Pick every line out of the entries below that has the string "reversible", and copy it.

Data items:
------------------------------------------------------------
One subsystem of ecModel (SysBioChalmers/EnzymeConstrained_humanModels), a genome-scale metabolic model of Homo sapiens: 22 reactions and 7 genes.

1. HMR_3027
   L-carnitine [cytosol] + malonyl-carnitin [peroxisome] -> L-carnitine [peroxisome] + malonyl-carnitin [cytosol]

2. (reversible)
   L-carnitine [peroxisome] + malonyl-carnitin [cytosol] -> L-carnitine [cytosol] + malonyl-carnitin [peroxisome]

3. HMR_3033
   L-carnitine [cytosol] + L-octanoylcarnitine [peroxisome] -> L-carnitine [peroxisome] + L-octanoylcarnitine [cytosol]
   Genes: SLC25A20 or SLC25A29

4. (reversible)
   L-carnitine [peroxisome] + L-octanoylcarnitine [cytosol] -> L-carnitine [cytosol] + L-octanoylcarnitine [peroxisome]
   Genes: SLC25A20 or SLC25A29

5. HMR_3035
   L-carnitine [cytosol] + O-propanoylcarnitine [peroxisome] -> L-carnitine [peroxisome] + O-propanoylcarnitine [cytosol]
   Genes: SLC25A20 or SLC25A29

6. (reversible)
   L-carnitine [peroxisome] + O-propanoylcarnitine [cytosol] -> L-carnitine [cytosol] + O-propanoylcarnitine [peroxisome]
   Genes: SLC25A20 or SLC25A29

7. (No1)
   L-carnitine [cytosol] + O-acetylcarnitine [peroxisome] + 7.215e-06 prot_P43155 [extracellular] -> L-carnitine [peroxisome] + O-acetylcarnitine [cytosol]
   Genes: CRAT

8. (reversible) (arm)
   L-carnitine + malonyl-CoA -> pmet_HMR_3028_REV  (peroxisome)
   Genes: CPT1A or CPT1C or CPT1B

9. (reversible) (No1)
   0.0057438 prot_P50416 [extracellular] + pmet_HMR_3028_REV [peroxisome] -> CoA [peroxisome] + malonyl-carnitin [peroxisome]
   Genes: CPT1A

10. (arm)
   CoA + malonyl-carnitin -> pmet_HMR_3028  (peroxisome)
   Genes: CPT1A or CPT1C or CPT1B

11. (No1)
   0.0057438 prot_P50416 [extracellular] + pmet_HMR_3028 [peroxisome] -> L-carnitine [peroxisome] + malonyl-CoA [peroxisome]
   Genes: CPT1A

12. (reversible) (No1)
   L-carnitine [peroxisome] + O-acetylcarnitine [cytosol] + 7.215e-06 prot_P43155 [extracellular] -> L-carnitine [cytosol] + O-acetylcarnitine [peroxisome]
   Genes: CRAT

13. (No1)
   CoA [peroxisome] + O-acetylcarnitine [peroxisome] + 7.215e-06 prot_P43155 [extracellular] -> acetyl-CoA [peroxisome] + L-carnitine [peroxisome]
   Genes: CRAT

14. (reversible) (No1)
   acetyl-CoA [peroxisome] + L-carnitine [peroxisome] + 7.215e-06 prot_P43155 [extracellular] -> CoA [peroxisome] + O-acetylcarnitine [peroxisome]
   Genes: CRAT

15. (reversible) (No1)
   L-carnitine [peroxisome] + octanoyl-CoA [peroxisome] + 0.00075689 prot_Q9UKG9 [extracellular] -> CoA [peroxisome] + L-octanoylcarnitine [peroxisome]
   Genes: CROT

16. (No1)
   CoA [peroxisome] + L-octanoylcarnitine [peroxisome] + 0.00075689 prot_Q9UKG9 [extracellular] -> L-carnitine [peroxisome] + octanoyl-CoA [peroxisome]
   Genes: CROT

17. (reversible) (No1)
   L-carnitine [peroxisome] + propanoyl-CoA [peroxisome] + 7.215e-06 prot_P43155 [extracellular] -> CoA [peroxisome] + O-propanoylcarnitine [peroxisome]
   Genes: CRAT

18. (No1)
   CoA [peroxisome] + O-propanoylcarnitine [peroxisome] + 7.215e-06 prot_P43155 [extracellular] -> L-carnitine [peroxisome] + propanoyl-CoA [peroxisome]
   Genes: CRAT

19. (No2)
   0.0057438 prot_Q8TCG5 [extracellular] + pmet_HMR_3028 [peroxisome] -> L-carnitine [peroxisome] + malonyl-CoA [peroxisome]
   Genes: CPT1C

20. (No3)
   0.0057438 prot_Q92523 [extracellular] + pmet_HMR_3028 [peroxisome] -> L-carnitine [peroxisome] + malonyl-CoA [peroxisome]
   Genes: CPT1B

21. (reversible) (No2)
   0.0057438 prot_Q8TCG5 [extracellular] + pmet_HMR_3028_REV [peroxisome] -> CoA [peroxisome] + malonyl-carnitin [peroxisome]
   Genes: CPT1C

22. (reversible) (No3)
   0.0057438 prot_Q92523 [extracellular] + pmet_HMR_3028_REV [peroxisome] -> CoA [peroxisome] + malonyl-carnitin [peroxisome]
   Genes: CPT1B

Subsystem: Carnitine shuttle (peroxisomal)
------------------------------------------------------------
Response to this task:
2. (reversible)
4. (reversible)
6. (reversible)
8. (reversible) (arm)
9. (reversible) (No1)
12. (reversible) (No1)
14. (reversible) (No1)
15. (reversible) (No1)
17. (reversible) (No1)
21. (reversible) (No2)
22. (reversible) (No3)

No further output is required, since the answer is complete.